Wouldn, couldn, and shouldn are common Southern pronunciations for the contractions wouldn’t, couldn’t, and shouldn’t.  “Wouldn” rhymes with “wooden,” as do “couldn” and “shouldn.”  Most of us, when relaxing in the language, feel no need to pronounce the terminal “t’s.”  Naturally, we’d write them correctly, but why go to the effort of saying it so precisely?

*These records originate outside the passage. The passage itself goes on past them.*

VYCS01-draft (chinnyy/Gapseq_sponge_MAGs): L-glutamine biosynthesis III
Organism: an organism or community that the file does not name
20 reactions and 5 genes.

- Pyruvate + ATP + Phosphate => 2 H+ + AMP + PPi + Phosphoenolpyruvate in the cytosol. ATP:pyruvate,phosphate phosphotransferase (EC 2.7.9.1), encoded by contig_1_985771_988359.
- NH3 + ATP + L-Glutamate => H+ + ADP + Phosphate + L-Glutamine in the cytosol. L-Glutamate:ammonia ligase (ADP-forming) (EC 6.3.1.2), encoded by contig_1_583154_584560.
- H2O + Acetyl-CoA + Oxaloacetate => H+ + CoA + Citrate in the cytosol. acetyl-CoA:oxaloacetate C-acetyltransferase (thioester-hydrolysing) (EC 2.3.3.16, 2.3.3.1, 4.1.3.7), encoded by contig_1_1160236_1161375.
- Citrate <=> Isocitrate in the cytosol. citrate hydroxymutase (EC 4.2.1.3, 4.2.1.4), encoded by contig_1_838896_836731.
- NADP + Isocitrate => CO2 + NADPH + 2-Oxoglutarate in the cytosol. Isocitrate:NADP+ oxidoreductase (decarboxylating) (EC 1.1.1.42), encoded by contig_1_1016431_1017438.
- NAD + Isocitrate => CO2 + NADH + 2-Oxoglutarate in the cytosol. Isocitrate:NAD+ oxidoreductase (decarboxylating) (EC 1.1.1.87, 1.1.1.286), encoded by contig_1_1016431_1017438.
- NADP + Isocitrate <=> H+ + NADPH + Oxalosuccinate in the cytosol. Isocitrate:NADP+ oxidoreductase (decarboxylating) (EC 1.1.1.42), encoded by contig_1_1016431_1017438.
- H+ + Oxalosuccinate => CO2 + 2-Oxoglutarate in the cytosol. oxalosuccinate carboxy-lyase (2-oxoglutarate-forming) (EC 1.1.1.42), encoded by contig_1_1016431_1017438.
- NADP + D-threo-Isocitric acid <=> H+ + NADPH + Oxalosuccinate in the cytosol. Isocitrate:NADP+ oxidoreductase (EC 1.1.1.42), encoded by contig_1_1016431_1017438.
- NADP + D-erythro-Isocitric acid <=> H+ + NADPH + Oxalosuccinate in the cytosol. Isocitrate:NADP+ oxidoreductase (EC 1.1.1.42), encoded by contig_1_1016431_1017438.
- Isocitrate <=> H2O + cis-Aconitate in the cytosol. isocitrate hydro-lyase (cis-aconitate-forming) (EC 4.2.1.3, 4.2.1.4), encoded by contig_1_838896_836731.
- Citrate <=> H2O + cis-Aconitate in the cytosol. citrate hydro-lyase (cis-aconitate-forming) (EC 4.2.1.3, 4.2.1.4), encoded by contig_1_838896_836731.
- D-threo-Isocitric acid <=> H2O + cis-Aconitate in the cytosol. isocitrate hydro-lyase (cis-aconitate-forming) (EC 4.2.1.3, 4.2.1.4), encoded by contig_1_838896_836731.
- D-erythro-Isocitric acid <=> H2O + cis-Aconitate in the cytosol. isocitrate hydro-lyase (cis-aconitate-forming) (EC 4.2.1.3, 4.2.1.4), encoded by contig_1_838896_836731.
- Citrate <=> D-threo-Isocitric acid in the cytosol. citrate hydroxymutase (EC 4.2.1.3, 4.2.1.4), encoded by contig_1_838896_836731.
- NADP + D-threo-Isocitric acid => CO2 + NADPH + 2-Oxoglutarate in the cytosol. Isocitrate:NADP+ oxidoreductase (decarboxylating) (EC 1.1.1.42), encoded by contig_1_1016431_1017438.
- Citrate <=> D-erythro-Isocitric acid in the cytosol. citrate hydroxymutase (EC 4.2.1.3, 4.2.1.4), encoded by contig_1_838896_836731.
- NADP + D-erythro-Isocitric acid => CO2 + NADPH + 2-Oxoglutarate in the cytosol. Isocitrate:NADP+ oxidoreductase (decarboxylating) (EC 1.1.1.42), encoded by contig_1_1016431_1017438.
- NH3 + ATP + Undecaprenyl-diphospho-N-acetylmuramoyl-(N-acetylglucosamine)-L-alanyl-D-glutamyl-L-lysyl-D-alanyl-D-alanine => H+ + ADP + Phosphate + Undecaprenyl-diphospho-N-acetylmuramoyl-(N-acetylglucosamine)-L-alanyl-D-glutaminyl-L-lysyl-D-alanyl-D-alanine in the cytosol. glutamine synthetase, putative (EC 6.3.1.2), encoded by contig_1_583154_584560.
- NH3 + ATP + Undecaprenyl-diphospho-N-acetylmuramoyl--N-acetylglucosamine-L-ala-D-glu-meso-2-6-diaminopimeloyl-D-ala-D-ala => H+ + ADP + Phosphate + Undecaprenyl-diphospho-N-acetylmuramoyl-(N-acetylglucosamine)-L-alanyl-D-glutaminyl-meso-2,6-diaminopimeloyl-D-alanyl-D-alanine in the cytosol. glutamine synthetase, putative (EC 6.3.1.2), encoded by contig_1_583154_584560.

 We probably shouldn drop letters like that, and wouldn if it made a bit of difference.  It dudn (there’s another one - for “doesn’t”), so what’s the harm?  I couldn care less, could you?

Sweet milk

November 10th, 2008

Eating breakfast out with my wife and boys the other Saturday, the young waitress began by taking our drink orders.  The fellows ordered orange juice, my wife ordered coffee with cream, and I ordered my usual breakfast beverage — sweet milk, which I pour myself at home and seldom need to say aloud. The waitress looked puzzled, and asked if I wanted condensed milk.  “No, ma’am,” I told her.  “Just plain old sweet milk — plain milk, if you will — skim, if you have it.”  My boys were hiding under the table by this point, I was embarrassing them so badly; and my country-bred wife reminded me gently after the waitress taken our order in that nobody younger than about forty has any idea what sweet milk is.

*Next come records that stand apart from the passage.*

Lactobacillus casei strain MJA 12 (Tjmoutinho/Lactobacillus): Tryptophan metabolism
Organism: Lacticaseibacillus casei
3 reactions and 2 genes.
The model file names no subsystems; reactions are grouped by the subsystem or pathway that their identifiers have in BiGG, VMH, KEGG or MetaCyc.

- H2O + NADP + 5-(2'-Formylethyl)-4,6-dihydroxypicolinate <-> NADPH + 2 H+ + 5-(2'-Carboxyethyl)-4,6-dihydroxypicolinate in the cytosol. rxn03366 (EC 1.2.1.-), encoded by 1582__SBML_DOTWSBML_DOT__peg_._61.
- H2O + NAD + 5-(2'-Formylethyl)-4,6-dihydroxypicolinate <-> NADH + 2 H+ + 5-(2'-Carboxyethyl)-4,6-dihydroxypicolinate in the cytosol. rxn03365 (EC 1.2.1.-), encoded by 1582__SBML_DOTWSBML_DOT__peg_._61.
- NAD + CoA + H+ + 2-Oxoadipate <-> NADH + CO2 + Glutaryl-CoA in the cytosol. 2-oxoadipate dehydrogenase complex (EC 1.2.4.2, 1.8.1.4, 2.3.1.61), encoded by 1582__SBML_DOTWSBML_DOT__peg_._2348.

Genes: 1582__SBML_DOTWSBML_DOT__peg_._61, 1582__SBML_DOTWSBML_DOT__peg_._2348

That’s a shame.  In the South, buttermilk is (or at least used to be) considered a delicacy.  The late humorist, Lewis Grizzard, reported that his father said he was convinced a good glass of buttermilk would heal the sick and raise the dead.  I agree completely.  My wife likes to eat cornbread in buttermilk (I prefer sweetmilk for that particular pleasure myself), but our kids can’t stand the stuff.  I suspect  most younger folks can’t, which explains why “sweet milk” is no longer in the lexicon.  That term was used to differentiate plain old milk from buttermilk in a day when every Southern refrigerator (or “icebox,” as folks of my grandmother’s generation called their Fridigaires) held a container of both.

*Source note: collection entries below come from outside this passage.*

# Cardiolipin Biosynthesis CL(18:0/20:1(13Z)/22:1(13Z)/22:1(13Z)) (SMP0081512, PW082528)

Organism: Arabidopsis thaliana
Category: Metabolic

## Description
Cardiolipin (CL) is an important component of the inner mitochondrial membrane, and it is essential for the optimal function of numerous enzymes that are involved in mitochondrial energy metabolism (Wikipedia). Cardiolipin biosynthesis occurs mainly in the mitochondria. All membrane-localized enzymes are coloured dark green in the image. First, dihydroxyacetone phosphate (or glycerone phosphate) from glycolysis is used by the chloroplastic enzyme glycerol-3-phosphate dehydrogenase [NAD(+)] to synthesize sn-glycerol 3-phosphate. Second, the mitochondrial enzyme glycerol-3-phosphate acyltransferase esterifies an acyl-group to the sn-1 position of sn-glycerol 3-phosphate to form 1-acyl-sn-glycerol 3-phosphate (lysophosphatidic acid or LPA). Third, the enzyme 1-acyl-sn-glycerol-3-phosphate acyltransferase converts LPA into phosphatidic acid (PA or 1,2-diacyl-sn-glycerol 3-phosphate) by esterifying an acyl-group to the sn-2 position of the glycerol backbone. PA is then transferred to the inner mitochondrial membrane to continue cardiolipin synthesis. Fourth, magnesium-dependent phosphatidate cytidylyltransferase catalyzes the conversion of PA into CDP-diacylglycerol. Fifth, CDP-diacylglycerol--glycerol-3-phosphate 3-phosphatidyltransferase synthesizes phosphatidylglycerophosphate (PGP). Sixth, phosphatidylglycerophosphatase and protein-tyrosine phosphatase dephosphorylates PGP to form phosphatidylglycerol (PG). Last, cardiolipin synthase catalyzes the synthesis of cardiolipin by transferring a phosphatidyl group from a second CDP-diacylglycerol to PG. It requires a divalent metal cation cofactor.

## Reactions
1. NADH + Dihydroxyacetone phosphate + Hydrogen Ion => NAD + Glycerol 3-phosphate; enzyme: Glycerol-3-phosphate dehydrogenase [NAD(+)], chloroplastic (DHAPRD)
2. Stearoyl-CoA + Glycerol 3-phosphate => Coenzyme A + LPA(18:0/0:0); enzyme: glycerol-3-phosphate acyltransferase 1 (GPAT1)
3. Paullinoyl-CoA + LPA(18:0/0:0) => Coenzyme A + PA(18:0/20:1(13Z)); enzyme: 1-acyl-sn-glycerol-3-phosphate acyltransferase 3 (LPAT3)
4. Transport: PA(18:0/20:1(13Z)) [Mitochondrial Outer Membrane] => PA(18:0/20:1(13Z)) [Mitochondrial Inner Membrane]
5. PA(18:0/20:1(13Z)) + Cytidine triphosphate => CDP-DG(18:0/20:1(13Z)) + Pyrophosphate; enzyme: Phosphatidate cytidylyltransferase 1 (CDS1); EC 2.7.7.41
6. CDP-DG(18:0/20:1(13Z)) + Glycerol 3-phosphate => Cytidine monophosphate + PGP(18:0/20:1(13Z)); enzyme: CDP-diacylglycerol--glycerol-3-phosphate 3-phosphatidyltransferase 1, chloroplastic (PGP1); EC 2.7.8.5
7. Water + PGP(18:0/20:1(13Z)) => PG(18:0/20:1(13Z)) + Phosphate; enzyme: Putative dual specificity protein phosphatase DSP8 (AT2G35680)
8. PG(18:0/20:1(13Z)) + CDP-DG(22:1(13Z)/22:1(13Z)) => Cytidine monophosphate + CL(18:0/20:1(13Z)/22:1(13Z)/22:1(13Z)); enzyme: Cardiolipin synthase (CMP-forming), mitochondrial (CLS)

## Linked pathways
Glycolysis via Dihydroxyacetone phosphate

## Proteins
Cardiolipin synthase (CMP-forming), mitochondrial (CLS, Q93YW7); Phosphatidate cytidylyltransferase 1 (CDS1, O04928); 1-acyl-sn-glycerol-3-phosphate acyltransferase 3 (LPAT3, Q9SYC8); Putative dual specificity protein phosphatase DSP8 (AT2G35680, Q9ZQP1); glycerol-3-phosphate acyltransferase 1 (GPAT1, Q9SHJ5); CDP-diacylglycerol--glycerol-3-phosphate 3-phosphatidyltransferase 1, chloroplastic (PGP1, O80952); Glycerol-3-phosphate dehydrogenase [NAD(+)] 1, chloroplastic (DHAPRD, Q9SCX9)

## Metabolites
CDP-DG(18:0/20:1(13Z)); CDP-DG(22:1(13Z)/22:1(13Z)); CL(18:0/20:1(13Z)/22:1(13Z)/22:1(13Z)); Coenzyme A; Cytidine monophosphate; Cytidine triphosphate; Dihydroxyacetone phosphate; Glycerol 3-phosphate; Hydrogen Ion; LPA(18:0/0:0); NAD; NADH; PA(18:0/20:1(13Z)); PG(18:0/20:1(13Z)); PGP(18:0/20:1(13Z)); Paullinoyl-CoA; Phosphate; Pyrophosphate; Stearoyl-CoA; Water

Drinking buttermilk has gone the way of the Edsel, and with it, the need for the good old Southern term “sweet milk.”   I guess that’s life, but I’m going to continue to say it, if for no other reason than to fulfill my duty as a parent to embarrass my teenagers.

I declare!

November 3rd, 2008

Similar to “I swannee” is “I declare,” a statement of  surprise and/or emphsis one once heard quite often in the South.  It’s a useful phrase, capable of covering all the territory from “my goodness” to “I’ll be damned.”  Usually, it meant a nice surprise, more in line with “my goodness” than the other extreme. The late Floy Farr, father of Peachtree City, said it to me when we met for the first time in more than twenty years, some ten or twelve years ago.  “Well, I declare, Dan; you’ve grown up since I saw you last.” 

It’s a phrase that’s not much heard anymore, which I think is a shame.  A lot of our quaint Southern sayings are becoming scarce as hen’s teeth.  I declare, that’s a trend I don’t much care for.